I think that this is true not just for our things, but also for ourselves.  I know that no matter where you go, you are who you are.  I do not expect to wake up that first morning in the new house and be taller, thinner, speak Spanish and have straight teeth.  I will wake up in the new house my regular self, but a move is a chance to leave behind old habits and cultivate new ones.  I would like to have more time to write, cook, garden and do yoga, I would like to learn how to use my sewing machine, and maybe even pick up some Spanish.  While the list of skills that I would like to acquire is long, the list of habits I would like to break is longer: snacking, procrastinating sleep, not leaving clean folded clothes in piles anywhere but drawers, feeling busy when I am not, never listening to voicemail, amazon.  Those things are all habits. There are many more but none of them serve me and I hope to break them in our new house.

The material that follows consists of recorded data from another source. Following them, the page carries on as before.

L-glutamate degradation I

Organism: Pseudomonas fluorescens SBW25
Source: PFLU216595Cyc 22.5 (computationally predicted pathway/genome database)

Identifier: GLUTAMATE-DEG1-PWY
Synonyms: GDH shunt
Pathway class: L-glutamate Degradation
Linked pathways: 2-oxoglutarate -> TCA cycle I (prokaryotic)
Evidence: computational

Reactions in order:
1. L-glutamate + H2O + NAD+ => 2-oxoglutarate + ammonium + NADH + H+ (EC 1.4.1.2; GLUTAMATE-DEHYDROGENASE-RXN)
   enzyme: glutamate dehydrogenase, encoded by PFLU_RS26175, PFLU_RS17095

Genes (2): PFLU_RS26175, PFLU_RS17095
Murein Biosynthesis in Aerococcus urinaehominis CCUG42038B
Subsystem of EMBL GEMs Aerococcus urinaehominis CCUG42038B, a genome-scale metabolic model of Aerococcus urinaehominis CCUG42038B. It holds 4 reactions and 6 genes.
The model file names no subsystems; reactions are grouped by the subsystem or pathway that their identifiers have in BiGG, VMH, KEGG or MetaCyc.

- N-Acetyl-D-mannosamine + H2O + Phosphoenolpyruvate -> N-Acetylneuraminate + Phosphate in the cytosol. N-Acetylneuraminate pyruvate-lyase (EC 2.5.1.56), encoded by WP_067980500.1.
- H2O + Two linked disacharide pentapeptide and tripeptide murein units (uncrosslinked, middle of chain) -> D-Alanine + Two linked disacharide tetrapeptide and tripeptide murein units (uncrosslinked, middle of chain) in the periplasm. Murein D,D-carboxypeptidase (murein5p3p) (periplasm) (EC 3.4.16.4), encoded by WP_082702057.1.
- 2 Undecaprenyl-diphospho-N-acetylmuramoyl-(N-acetylglucosamine)-L-ala-D-glu-meso-2,6-diaminopimeloyl-D-ala-D-ala [cytosol] -> 2 H+ [cytosol] + 2 Undecaprenyl diphosphate [cytosol] + Two linked disacharide pentapeptide murein units (uncrosslinked, middle of chain) [periplasm]. Murein polymerizing transglycosylase, encoded by WP_067979844.1 or WP_067980299.1 or WP_082702127.1.
- Two linked disacharide pentapeptide murein units (uncrosslinked, middle of chain) -> D-Alanyl-D-alanine + Two disacharide linked murein units, pentapeptide corsslinked tripeptide (A2pm->A2pm) (middle of chain) in the periplasm. Murein crosslinking transpeptidase 1B:(A2pm->A2pm) (periplasm), encoded by WP_067980299.1 or WP_074572634.1.
AGORA2 Bacteroides stercoris ERR1204039: Pentose and glucuronate interconversions
Organism: Bacteroides stercoris ERR1204039
13 reactions and 15 genes.

1. arabinose-5-phosphate isomerase (A5PISO), EC 5.3.1.13
   D-ribulose 5-phosphate(2-) <-> D-Arabinose 5-phosphate  (cytosol)
   Genes: ERR1204039.contigs.RAST.CDS.3381
   MetaNetX MNXR300

2. L-arabinitol:NADP oxidoreductase (ABTOXy), EC 1.1.1.21
   L-arabinitol + NADP+ <-> L-arabinose + H+ + NADPH  (cytosol)
   Genes: ERR1204039.contigs.RAST.CDS.1531
   MetaNetX MNXR757

3. L-arabinose isomerase (ARAI), EC 5.3.1.4
   L-arabinose <-> L-Ribulose  (cytosol)
   Genes: ERR1204039.contigs.RAST.CDS.904
   MetaNetX MNXR5440

4. altronate hydrolase (ALTRH), EC 4.2.1.7
   D-Altronate -> 2-Dehydro-3-deoxy-D-gluconate + H2O  (cytosol)
   MetaNetX MNXR686

5. 2-dehydro-3-deoxygluconokinase (DDGLK), EC 2.7.1.178, 2.7.1.45
   2-Dehydro-3-deoxy-D-gluconate + ATP -> 2-Dehydro-3-deoxy-D-gluconate 6-phosphate + ADP + H+  (cytosol)
   Genes: ERR1204039.contigs.RAST.CDS.3054 or ERR1204039.contigs.RAST.CDS.2098 or ERR1204039.contigs.RAST.CDS.1652

6. glucuronate isomerase (D-glucuronate) (GUI1), EC 5.3.1.12
   D-glucuronate <-> D-Fructuronate  (cytosol)
   Genes: ERR1204039.contigs.RAST.CDS.424
   MetaNetX MNXR2849

7. Mannonate oxidoreductase (MANAO), EC 1.1.1.57
   D-Mannonate + NAD+ <-> D-Fructuronate + H+ + NADH  (cytosol)
   Genes: ERR1204039.contigs.RAST.CDS.3376 or ERR1204039.contigs.RAST.CDS.2246
   MetaNetX MNXR3421

8. glucuronate isomerase (D-galacturonate) (GUI2), EC 5.3.1.12
   D-Galacturonate <-> D-Tagaturonate  (cytosol)
   Genes: ERR1204039.contigs.RAST.CDS.424
   MetaNetX MNXR84894

9. tagaturonate reductase (TAGURr), EC 1.1.1.58
   D-Altronate + NAD+ <-> H+ + NADH + D-Tagaturonate  (cytosol)
   Genes: ERR1204039.contigs.RAST.CDS.422
   MetaNetX MNXR4977

10. D-mannonate hydrolyase (MNNH), EC 4.2.1.8
   D-Mannonate -> 2-Dehydro-3-deoxy-D-gluconate + H2O  (cytosol)
   Genes: ERR1204039.contigs.RAST.CDS.2247 or ERR1204039.contigs.RAST.CDS.3377
   MetaNetX MNXR3617

11. L-ribulose-phosphate 4-epimerase (RBP4E), EC 5.1.3.4
   L-Ribulose 5-phosphate <-> D-xylulose 5-phosphate(2-)  (cytosol)
   Genes: ERR1204039.contigs.RAST.CDS.905
   MetaNetX MNXR4588

12. Rhamnulokinase (RMK2), EC 2.7.1.5
   ATP + L-xylulose <-> ADP + H+ + L-Xylulose 1-phosphate  (cytosol)
   Genes: ERR1204039.contigs.RAST.CDS.989
   MetaNetX MNXR73818

13. xylose isomerase (XYLI1), EC 5.3.1.5
   aldehydo-D-xylose <-> D-xylulose  (cytosol)
   Genes: ERR1204039.contigs.RAST.CDS.1558
   MetaNetX MNXR93714
Carbohydrate metabolism > plastidial glycolysis > enolase
Zoysia japonica ssp. nagirizaki, MapMan bin assignment (PLAZA 5.0)

Identifier: 3.12.7
Parent terms: is a Carbohydrate metabolism > plastidial glycolysis

Genes assigned to this bin (1):
- Zjn_sc00039.1.g04620.1.sm.mkhc
Lipid metabolism > fatty acid biosynthesis > citrate shuttle > cytosolic NAD-dependent malate dehydrogenase
Eragrostis curvula, MapMan bin assignment (PLAZA 5.0)

Identifier: 5.1.1.3
Parent terms: is a Lipid metabolism > fatty acid biosynthesis > citrate shuttle

Genes assigned to this bin (3):
- EJB05_21995
- EJB05_38471
- EJB05_53119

Just like the bunk bed they don’t serve a purpose anymore.

 

One of my favorite things to say to students in class, is “let go of what doesn’t serve you” this can mean gritting your teeth because you think it will help you balance, or thinking about lunch while you are on your mat.  I like the idea that if we pay attention to what we actually have, and how we behave, that we can let go of what we don’t need.  Habits, like anything ever purchased from Ikea may have served a purpose when you got them, but if you don’t pay attention to them they may become permanent fixtures long after you don’t need them.  That is my practice for this move, paying attention to what I am bringing with me into the new house not just on the back of the truck but in my head and heart as well, and letting go of anything that doesn’t serve me.

 

Family, Meditation, Yoga

Every morning I pretend to lose my shoes……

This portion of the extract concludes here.